Asked for comment, Trump’s campaign responded with a statement from the former president, who celebrated the ruling in a post to his social media platform, Truth Social.
“Today’s Historic Decision by the Supreme Court should end all of Crooked Joe Biden’s Witch Hunts against me, including the New York Hoaxes — The Manhattan SCAM cooked up by Soros backed D.A., Alvin Bragg, Racist New York Attorney General Tish James’ shameless ATTACK on the amazing business that I have built, and the FAKE Bergdorf’s ‘case,’” Trump wrote. “PROUD TO BE AN AMERICAN!”
In a later statement posted to his social media platform, Trump said the decision had granted him “total exoneration.”
There are other avenues stemming from the ruling that Trump’s defense could press.
In a concurring opinion, Thomas suggested the special counsel’s appointment was improper under the Constitution.
While Thomas’ opinion is not binding and says little about where the other justices stand, it may still prove significant, said Johnson. “It not only expresses his substantial doubts about the constitutionality of special counsel, but also lays out a nine-page argument that Judge Cannon could use to reach the same conclusion.”
Cannon last week heard arguments on this question.
Still, said Johnson, relying on the opinion “would not insulate her from reversal on appeal,” a feature others pointed to.

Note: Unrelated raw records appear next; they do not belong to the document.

5. (S)-3-hydroxybutanoyl-CoA hydro-lyase
   (S)-3-Hydroxybutanoyl-CoA <-> H2O + Crotonoyl-CoA  (unknownCompartment1)
   Genes: TGME49_232090 or TGME49_301120 or TGME49_273740 or TGME49_317705 or TGME49_310830 or TGME49_202140 or TGME49_224090 or TGME49_242390
   Note: Included by getKEGGModelForOrganism (using HMMs)

6. N-Formyl-L-kynurenine amidohydrolase
   H2O + L-Formylkynurenine <-> Formate + L-Kynurenine  (unknownCompartment1)
   Genes: TGME49_238200 or TGME49_267050 or TGME49_279380 or TGME49_250360
   Note: Included by getKEGGModelForOrganism (using HMMs)

7. N-Formylanthranilate amidohydrolase
   H2O + Formylanthranilate <-> Formate + Anthranilate  (unknownCompartment1)
   Genes: TGME49_238200 or TGME49_267050 or TGME49_279380 or TGME49_250360
   Note: Included by getKEGGModelForOrganism (using HMMs)

8. Aryl-formylamine amidohydrolase
   H2O + 5-Hydroxy-N-formylkynurenine <-> Formate + 5-Hydroxykynurenine  (unknownCompartment1)
   Genes: TGME49_238200 or TGME49_267050 or TGME49_279380 or TGME49_250360
   Note: Included by getKEGGModelForOrganism (using HMMs)

9. 5-Hydroxykynurenamine decarboxy-lyase
   CO2 + 5-Hydroxykynurenamine <-> 5-Hydroxykynurenine  (unknownCompartment1)
   Genes: TGME49_211090 or TGME49_244412
   Note: Included by getKEGGModelForOrganism (using HMMs)

10. L-Kynurenine hydrolase
   H2O + L-Kynurenine <-> L-Alanine + Anthranilate  (unknownCompartment1)
   Genes: TGME49_239530 or TGME49_211090
   Note: Included by getKEGGModelForOrganism (using HMMs)

11. 3-Hydroxy-L-kynurenine hydrolase
   H2O + 3-Hydroxy-L-kynurenine <-> L-Alanine + 3-Hydroxyanthranilate  (unknownCompartment1)
   Genes: TGME49_239530 or TGME49_211090
   Note: Included by getKEGGModelForOrganism (using HMMs)

12. Formylkynurenine hydrolase
   H2O + L-Formylkynurenine <-> L-Alanine + Formylanthranilate  (unknownCompartment1)
   Genes: TGME49_239530 or TGME49_211090
   Note: Included by getKEGGModelForOrganism (using HMMs)

13. Hydorogen-peroxide:hydrogen-peroxide oxidoreductase
   4 Oxygen + 2 3-Hydroxyanthranilate <-> 2 Hydrogen peroxide + 2 H+ + 2 Superoxide + Cinnavalininate  (unknownCompartment1)
   Genes: TGME49_232250
   Note: Included by getKEGGModelForOrganism (using HMMs)

14. 3-Hydroxyanthranilate O-methyltransferase
   S-Adenosyl-L-methionine + 3-Hydroxyanthranilate -> S-Adenosyl-L-homocysteine + 3-Methoxyanthranilate  (unknownCompartment1)
   Genes: TGME49_202360
   Note: Included by getKEGGModelForOrganism (using HMMs)

15. S-Adenosyl-L-methionine:amine N-methyltransferase
   S-Adenosyl-L-methionine + Tryptamine <-> S-Adenosyl-L-homocysteine + N-Methyltryptamine  (unknownCompartment1)
   Genes: TGME49_202360
   Note: Included by getKEGGModelForOrganism (using HMMs)

16. S-Adenosyl-L-homocysteine:N-acetylserotonin O-methyltransferase
   S-Adenosyl-L-methionine + N-Acetylserotonin <-> S-Adenosyl-L-homocysteine + Melatonin  (unknownCompartment1)
   Genes: TGME49_294830 or TGME49_288580
   Note: Included by getKEGGModelForOrganism (using HMMs)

“If Judge Cannon wishes to adopt his reasoning, I expect she will be reversed by the 11th Circuit Court of Appeals,” said Dave Aronberg, the State Attorney for Palm Beach County, Florida.

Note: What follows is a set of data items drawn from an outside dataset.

Nitrogen cycle - Serratia bockelmannii K-L0007
KEGG pathway sboc01310
Organism: Serratia bockelmannii K-L0007
Only part of this genome's gene assignments is listed here.
Class: Pathway map

## Dissimilatory nitrate reduction, nitrate => ammonia (module M00530, complete in this genome)
1) Nitrate => Nitrite. Nitrite + Acceptor + H2O <=> Nitrate + Reduced acceptor (R00798, EC 1.7.99.-). Catalysed by nitrate reductase gamma subunit: narI (ACSJLU_002852). Alternatively: Nitrate + Hydroquinone <=> Nitrite + Quinone + H2O (R09497, EC 1.7.5.1). Catalysed by nitrate reductase gamma subunit: narI.
2) Nitrite => Ammonia. Reaction R00787 or R05712. No gene of this genome is placed on this step.

## Modules complete in this genome
  Dissimilatory nitrate reduction, nitrate => ammonia (M00530)
L_lactis_310 (DriesClose/Validation-PaRMMoSaHN): L-valine degradation II
Organism: an organism or community that the file does not name
21 reactions and 6 genes.

reaction | equation | compartment | EC | gene rule | PMID
Ethanol:NAD+ oxidoreductase | NAD + Ethanol <-> H+ + NADH + Acetaldehyde | cytosol | 1.1.1.1 | MAHDIM_12250 | -
Glycerol:NAD+ oxidoreductase | NAD + Glycerol <-> H+ + NADH + D-Glyceraldehyde | cytosol | 1.1.1.1 | MAHDIM_01965 or MAHDIM_02315 or MAHDIM_10890 or MAHDIM_12250 | -
L-Leucine:2-oxoglutarate aminotransferase | 2-Oxoglutarate + L-Leucine <-> L-Glutamate + 4MOP | cytosol | 2.6.1.42 | MAHDIM_07335 | -
L-Valine:2-oxoglutarate aminotransferase | 2-Oxoglutarate + L-Valine <-> L-Glutamate + 3-Methyl-2-oxobutanoate | cytosol | 2.6.1.42 | MAHDIM_07335 | -
L-Isoleucine:2-oxoglutarate aminotransferase | 2-Oxoglutarate + L-Isoleucine <-> L-Glutamate + 3MOP | cytosol | 2.6.1.42 | MAHDIM_07335 | -
(3S)-3-Methyl-2-oxopentanoate carboxy-lyase | H+ + 3MOP -> CO2 + 2-Methylbutanal | cytosol | 4.1.1.72 | - | -
Retinol:NAD+ oxidoreductase | NAD + Retinol <-> H+ + NADH + Retinal | cytosol | 1.1.1.1 | MAHDIM_00735 or MAHDIM_12250 | -
Propane-1,3-diol:NAD+ 1-oxidoreductase | H+ + NADH + Propanal <-> NAD + Optal | cytosol | 1.1.1.1 | MAHDIM_12250 | -
Phenylethylalcohol:NAD+ oxidoreductase | NAD + 2-phenylethanol <-> H+ + NADH + alpha-Tolualdehyde | cytosol | 1.1.1.1 | MAHDIM_12250 | -
4-Hydroxyphenylethanol:NAD+ oxidoreductase | NAD + Tyrosol <-> H+ + NADH + 4-Hydroxyphenylacetaldehyde | cytosol | 1.1.1.1 | MAHDIM_12250 | -
rxn03282 | NAD + 5beta-Cholestane-3alpha,7alpha,26-triol <-> H+ + NADH + 3alpha,7alpha-Dihydroxy-5beta-cholestan-26-al | cytosol | 1.1.1.1 | MAHDIM_12250 | -
3,4-Dihydroxyphenylethyleneglycol:NAD+ oxidoreductase | NAD + 3,4-Dihydroxyphenylethyleneglycol <-> H+ + NADH + 3,4-Dihydroxymandelaldehyde | cytosol | 1.1.1.1 | MAHDIM_12250 | -
3-Methylbutanol:NAD(P) oxidoreductase | NAD + Isoamyl alcohol <-> H+ + NADH + 3-Methylbutanal | cytosol | 1.1.1.1 | MAHDIM_12250 | -
1-hydroxymethylnaphthalene:NAD+ oxidoreductase | NAD + 1-Naphthalenemethanol <-> H+ + NADH + 1-Naphthaldehyde | cytosol | 1.1.1.1 | MAHDIM_12250 | -
(2-naphthyl)methanol:NAD+ oxidoreductase | NAD + (2-Naphthyl)methanol <-> H+ + NADH + 2-Naphthaldehyde | cytosol | 1.1.1.1 | MAHDIM_12250 | -
Trichloroethanol:NAD+ oxidoreductase | H+ + NADH + Chloral hydrate -> H2O + NAD + Trichloroethanol | cytosol | 1.1.1.1 | MAHDIM_12250 | -
alcophosphamide:NAD+ oxidoreductase | H+ + NADH + Aldophosphamide <-> NAD + Alcophosphamide | cytosol | 1.1.1.1 | MAHDIM_12250 | -
2-phenyl-1,3-propanediol monocarbamate:NAD+ oxidoreductase | NAD + 2-Phenyl-1,3-propanediol monocarbamate <-> H+ + NADH + 3-Carbamoyl-2-phenylpropionaldehyde | cytosol | 1.1.1.1 | MAHDIM_12250 | -
4-hydroxy-5-phenyltetrahydro-1,3-oxazin-2-one:NAD+ oxidoreductase | NAD + 4-Hydroxy-5-phenyltetrahydro-1,3-oxazin-2-one <-> H+ + NADH + 5-Phenyl-1,3-oxazinane-2,4-dione | cytosol | 1.1.1.1 | MAHDIM_12250 | -
trans-3-Chloro-2-propene-1-ol:NAD+ oxidoreductase | NAD + trans-3-Chloro-2-propene-1-ol <-> H+ + NADH + 3-Chloroallyl aldehyde | cytosol | 1.1.1.1 | MAHDIM_12250 | -
cis-3-Chloro-2-propene-1-ol:NAD+ oxidoreductase | NAD + cis-3-Chloro-2-propene-1-ol <-> H+ + NADH + cis-3-Chloroallyl aldehyde | cytosol | 1.1.1.1 | MAHDIM_12250 | -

One overarching point remained, however: that the immunity ruling further reduces the prospect that the trial will occur before November, if it happens at all. There is no trial date in the case, and no indication that one is forthcoming.
“I have no doubt that there will be another set of motions filed and that Judge Cannon will need ample time to work through those motions,” said Justin Levitt, a professor of law at Loyola Marymount University. Any delay almost guarantees there will not be a trial before Election Day.
“The primary impact of today’s decision on the classified documents cases is just to reconfirm that it’s extremely unlikely to be heard before November,” Levitt added.